Il y avait du reste au steeple-chase un nombre infini de jolies femmes, ce qui rendait la défaite des héros encore plus pénible. Nous l’avons souvent dit, cette époque de l’année est la saison des jolies femmes. On en aperçoit partout : les unes sont à pied, mises simplement, enveloppées d’un mantelet ; les autres passent en calèche, avec des chapeaux couverts de fleurs et des écharpes éblouissantes ; celles-ci viennent à cheval, leur regard est brillant, leur teint est animé ; celles-là apparaissent à leur fenêtre, leur regard est languissant, leur front est pâle, elles ont un petit air ennuyé qui est charmant. Ceux qui n’ont point vu Paris au printemps ne connaissent point Paris.

Des jolies femmes aux modes nouvelles la transition est naturelle. Or, depuis quelque temps, il se dit à propos de modes des choses si étranges dans tous les journaux, que nous devons faire valoir notre droit de haute critique. On nous a parlé l’autre jour d’une certaine dame de B…, qui était à Longchamp, parée d’une jupe bleu de ciel avec deux volants de cinquante centimètres de haut, le second volant était monté avec la ceinture de la jupe (cachucha pure). Ce n’est pas tout : cette élégante avait encore un canezou de mousseline brodée avec manches à bouillons (à Longchamp !) et des mitaines noires (à Longchamp !). — Eh bien, oui ! cela est exact ; mais on a oublié de vous dire que cette femme si coquettement parée était en milord découvert ; elle causait assez vivement avec le cocher, qui paraissait n’être pas de son avis. Ceci n’est sans doute qu’un détail insignifiant, mais il fait comprendre les autres.

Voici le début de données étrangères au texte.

# negative regulation of protein localization to nucleus

Organism: Candida parapsilosis CDC317
Source: Gene Ontology annotations
Aspect: biological process
Evidence codes: IEA electronic annotation

Any process that stops, prevents or reduces the frequency, rate or extent of protein localization to nucleus.

Genes annotated directly (1):
- RCK2 (serine/threonine protein kinase): acts upstream of or within, IEA

Further genes annotated to more specific terms (1):
SHA3

Identifier: GO:1900181
Synonyms: down regulation of protein localisation to nucleus; down regulation of protein localization in cell nucleus; down regulation of protein localization in nucleus; down regulation of protein localization to nucleus; down-regulation of protein localisation to nucleus; down-regulation of protein localization in cell nucleus
Parent terms: is a regulation of protein localization to nucleus; is a negative regulation of protein localization
Regulates: negatively regulates protein localization to nucleus
Child terms with annotated genes: negative regulation of protein import into nucleus (1)
Set: Vacuolar proton-transporting V-type ATPase complex
Species: Homo sapiens
Database: Enrichr library Jensen COMPARTMENTS
Set type: proteins located in a subcellular compartment
Resource: http://compartments.jensenlab.org/

Genes (15):
ATP6V0A1, ATP6V0A2, ATP6V0A4, ATP6V0B, ATP6V0C, ATP6V0D1, ATP6V0D2, ATP6V1B1, ATP6V1C1, ATP6V1C2, ATP6V1G1, ATP6V1G2, ATP6V1G3, ATP6V1H, TCIRG1
Organism: Pseudomonas putida KT2440
Source: iModulonDB, dataset precise321
Method: independent component analysis of an RNA expression compendium
Expression variance explained: 0.64%

Member genes:
- PP_3088: conserved protein of unknown function [Function unknown]
- PP_3089: conserved protein of unknown function [Function unknown]
- PP_3090: OmpA domain protein [Cell motility]
- PP_5561: conserved protein of unknown function [Function unknown]
- PP_3091: conserved membrane protein of unknown function [Cell motility]
- PP_3092: conserved protein of unknown function [Function unknown]
- PP_3093: conserved protein of unknown function [Function unknown]
- PP_3094: conserved exported protein of unknown function [Function unknown]
- clpV (PP_3095): Protein ClpV1 [Post-translational modification, protein turnover, and chaperones]
- PP_3096: conserved protein of unknown function [Function unknown]
- PP_3097: conserved protein of unknown function [Function unknown]
- PP_3098: conserved protein of unknown function [Function unknown]
- puuD (PP_3099): uricase/urate oxidase [Function unknown]
- PP_3100: conserved protein of unknown function [Function unknown]
- PP_5562: conserved protein of unknown function

iModulon: T6SS iModulon
Function: T6SS system
Category: Structural components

Parler de modes est, selon nous, ce qu’il y a de plus difficile, surtout quand on veut dire ce qu’on voit. Pour être exact, il faut faire souvent des descriptions épouvantables. En ce moment, par exemple, on porte une étoffe couleur lie de vin qui est affreuse, jointe aux écharpes écossaises et aux chapeaux lilas. C’est un mélange agaçant de couleurs ennemies qui fait grincer les yeux, comme dit si plaisamment madame de V…

Les rubans à la mode pour ceinture sont d’un zinzolin très-pastoral. Ce sont des tissus roses chinés de bleu, roses rayés de gris, roses tigrés de vert ; ils rappellent les beaux jours des bergères de Florian. Némorin a dû demander beaucoup de ces rubans-là ; et nous comprenons qu’Estelle les ait sacrifiés sans peine. Ils sont moins jolis que ceux d’il y a quelques années ; cependant ils ne manquent pas de coquetterie, et ils sont assez avantageux.

Toutes les robes se font aujourd’hui avec trois volants, c’est la mode : aussi toute femme élégante évite-t-elle avec horreur les trois volants, car la femme élégante ne suit pas la mode ; elle la fuit.